=== EXERCISE REQUIREMENTS ===
Only the lines of the data below from the one with "- UDP-N-acetyl-alpha-D-glucosamine(2-) +" through the one with "KEGG R05662, R06173." are wanted. Repeat them exactly.

Saved data entries:
Path2Models BMID000000142560: Peptidoglycan biosynthesis
Organism: Bifidobacterium animalis subsp. lactis B420
15 reactions and 11 genes.
The model assigns no subsystems; reactions are grouped by the KEGG pathway of their KEGG reaction. Arrows are two-way because the pipeline did not curate directions.

- H(+) + UDP-N-acetylmuramoyl-L-alanyl-D-glutamyl-6-carboxy-L-lysyl-D-alanyl-D-alanine + ADP + phosphate ⇌ UDP-N-acetylmuramoyl-L-alanyl-D-gamma-glutamyl-meso-2,6-diaminoheptanedioate(4-) + ATP + D-alanyl-D-alanine in the intracellular. UDP-N-acetylmuramoyl-L-alanyl-D-glutamyl-meso-2,6-diaminoheptanedioate:D-alanyl-D-alanine ligase(ADP-forming) (EC 6.3.2.10, 6.3.2.15), encoded by W7Y_1206. KEGG R04617.
- H(+) + D-alanyl-D-alanine + ADP + phosphate ⇌ 2 D-alanine zwitterion + ATP in the intracellular. D-alanine:D-alanine ligase (ADP-forming) (EC 6.3.2.4), encoded by W7Y_0247. KEGG R01150.
- H(+) + ADP + UDP-N-acetyl-alpha-D-muramoyl-L-alanyl-gamma-D-glutamyl-L-lysyl-D-alanyl-D-alanine + phosphate ⇌ ATP + D-alanyl-D-alanine + UDP-N-acetylmuramoyl-L-alanyl-D-gamma-glutamyl-L-lysine(3-) in the intracellular. UDP-N-acetylmuramoyl-L-alanyl-D-glutamyl-L-lysine:alanyl-D-alanine ligase (ADP-forming) (EC 6.3.2.10), encoded by W7Y_1206. KEGG R04573.
- H(+) + UDP-N-acetylmuramoyl-L-alanyl-D-gamma-glutamyl-meso-2,6-diaminoheptanedioate(4-) + ADP + phosphate ⇌ ATP + meso-2,6-diaminopimelic acid dizwitterion + UDP-N-acetylmuramoyl-L-alanyl-D-glutamate(4-) in the intracellular. UDP-N-acetylmuramoyl-L-alanyl-D-glutamate:(L)-meso-2,6-diaminoheptanedioate gamma-ligase (ADP-forming) (EC 6.3.2.13), encoded by W7Y_1169. KEGG R02788.
- H(+) + ADP + phosphate + UDP-N-acetylmuramoyl-L-alanyl-D-glutamate(4-) ⇌ UDP-N-acetylmuramoyl-L-alaninate(3-) + ATP + D-glutamate in the intracellular. UDP-N-acetylmuramoyl-L-alanine:D-glutamate ligase(ADP-forming) (EC 6.3.2.9), encoded by W7Y_1204. KEGG R02783.
- H(+) + UDP-N-acetylmuramoyl-L-alaninate(3-) + ADP + phosphate ⇌ ATP + L-alanine zwitterion + UDP-N-acetyl-alpha-D-muramate in the intracellular. UDP-N-acetylmuramate:L-alanine ligase (ADP-forming) (EC 6.3.2.8), encoded by W7Y_1201. KEGG R03193.
- H(+) + NADH(2-) + UDP-N-acetyl-3-O-(1-carboxylatovinyl)-alpha-D-glucosamine ⇌ UDP-N-acetyl-alpha-D-muramate + NAD(+) in the intracellular. UDP-N-acetylmuramate:NADP+ oxidoreductase (EC 1.1.1.158), encoded by W7Y_0366. KEGG R03191.
- H(+) + UDP-N-acetyl-3-O-(1-carboxylatovinyl)-alpha-D-glucosamine + NADPH ⇌ NADP(+) + UDP-N-acetyl-alpha-D-muramate in the intracellular. UDP-N-acetylmuramate:NADP+ oxidoreductase (EC 1.1.1.158), encoded by W7Y_0366. KEGG R03192.
- H2O + Undecaprenyl diphosphate ⇌ H(+) + ditrans,octacis-undecaprenyl phosphate + phosphate in the intracellular. undecaprenyl-diphosphate phosphohydrolase (EC 3.6.1.27), encoded by W7Y_0840. KEGG R05627.
- undecaprenyldiphosphonato-N-acetylmuramoyl-L-alanyl-D-gamma-glutamyl-L-lysyl-D-alanyl-D-alanine + UMP(2-) ⇌ UDP-N-acetyl-alpha-D-muramoyl-L-alanyl-gamma-D-glutamyl-L-lysyl-D-alanyl-D-alanine + ditrans,octacis-undecaprenyl phosphate in the intracellular. UDPMurAc(oyl-L-Ala-D-gamma-Glu-L-Lys-D-Ala-D-Ala):undecaprenyl-phosphate phospho-N-acetylmuramoyl-pentapeptide-transferase (EC 2.7.8.13), encoded by W7Y_1205. KEGG R05629.
- UDP-N-acetylmuramoyl-L-alanyl-D-glutamyl-6-carboxy-L-lysyl-D-alanyl-D-alanine + ditrans,octacis-undecaprenyl phosphate ⇌ N-acetylmuramoyl-L-alanyl-D-glutamyl-meso-2,6-diaminopimelyl-D-alanyl-D-alanine-diphosphoundecaprenol + UMP(2-) in the intracellular. UDP-N-acetylmuramoyl-L-alanyl-gamma-D-glutamyl-meso-2,6-diaminopimeloyl-D-alanyl-D-alanine:undecaprenyl-phosphate phospho-N-acetylmuramoyl-pentapeptide-transferase (EC 2.7.8.13), encoded by W7Y_1205. KEGG R05630.
- H(+) + N-acetylmuramoyl-L-alanyl-D-glutamyl-meso-2,6-diaminopimelyl-D-alanyl-D-alanine-diphosphoundecaprenyl-N-acetylglucosamine + UDP ⇌ N-acetylmuramoyl-L-alanyl-D-glutamyl-meso-2,6-diaminopimelyl-D-alanyl-D-alanine-diphosphoundecaprenol + UDP-N-acetyl-alpha-D-glucosamine(2-) in the intracellular. UDP-N-acetyl-D-glucosamine:undecaprenyl-diphospho-N-acetylmuramoyl-L-alanyl-gamma-D-glutamyl-meso-2,6-diaminopimeloyl-D-alanyl-D-alanine 4-beta-N-acetylglucosaminlytransferase (EC 2.4.1.227), encoded by W7Y_1202. KEGG R05032, R06174.
- UDP-N-acetyl-alpha-D-glucosamine(2-) + phosphoenolpyruvate ⇌ UDP-N-acetyl-3-O-(1-carboxylatovinyl)-alpha-D-glucosamine + phosphate in the intracellular. Phosphoenolpyruvate:UDP-N-acetyl-D-glucosamine 1-carboxyvinyl-transferase (EC 2.5.1.7), encoded by W7Y_0243. KEGG R00660.
- H(+) + undecaprenyldiphosphonato-N-acetyl-(N-acetylglucosaminyl)muramoyl-L-alanyl-gamma-D-glutamyl-L-lysyl-D-alanyl-D-alanine + UDP ⇌ undecaprenyldiphosphonato-N-acetylmuramoyl-L-alanyl-D-gamma-glutamyl-L-lysyl-D-alanyl-D-alanine + UDP-N-acetyl-alpha-D-glucosamine(2-) in the intracellular. UDP-N-acetyl-D-glucosamine:N-acetyl-alpha-D-muramyl(oyl-L-Ala-gamma-D-Glu-L-Lys-D-Ala-D-Ala)-diphosphoundecaprenol 4-beta-N-acetylglucosaminlytransferase (EC 2.4.1.227), encoded by W7Y_1202. KEGG R05662, R06173.
- Undecaprenyl-diphospho-N-acetylmuramoyl-(N-acetylglucosamine)-L-alanyl-gamma-D-glutamyl-L-lysyl-(L-alanyl-L-alanyl)-D-alanyl-D-alanine + tRNA(Ala) ⇌ Undecaprenyl-diphospho-N-acetylmuramoyl-(N-acetylglucosamine)-L-alanyl-gamma-D-glutamyl-L-lysyl-(L-alanyl)-D-alanyl-D-alanine + Ala-tRNA(Ala) in the intracellular. L-alanyl-tRNA:undecaprenyl-diphospho-N-acetylmuramoyl-(N-acetylglucosamine)-L-alanyl-gamma-D-glutamyl-L-lysyl-(L-alanyl)-D-alanyl-D-alanine alanyltransferase (EC 2.3.2.-), encoded by W7Y_0286. KEGG R08780.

=== EXERCISE RESPONSE ===
- UDP-N-acetyl-alpha-D-glucosamine(2-) + phosphoenolpyruvate ⇌ UDP-N-acetyl-3-O-(1-carboxylatovinyl)-alpha-D-glucosamine + phosphate in the intracellular. Phosphoenolpyruvate:UDP-N-acetyl-D-glucosamine 1-carboxyvinyl-transferase (EC 2.5.1.7), encoded by W7Y_0243. KEGG R00660.
- H(+) + undecaprenyldiphosphonato-N-acetyl-(N-acetylglucosaminyl)muramoyl-L-alanyl-gamma-D-glutamyl-L-lysyl-D-alanyl-D-alanine + UDP ⇌ undecaprenyldiphosphonato-N-acetylmuramoyl-L-alanyl-D-gamma-glutamyl-L-lysyl-D-alanyl-D-alanine + UDP-N-acetyl-alpha-D-glucosamine(2-) in the intracellular. UDP-N-acetyl-D-glucosamine:N-acetyl-alpha-D-muramyl(oyl-L-Ala-gamma-D-Glu-L-Lys-D-Ala-D-Ala)-diphosphoundecaprenol 4-beta-N-acetylglucosaminlytransferase (EC 2.4.1.227), encoded by W7Y_1202. KEGG R05662, R06173.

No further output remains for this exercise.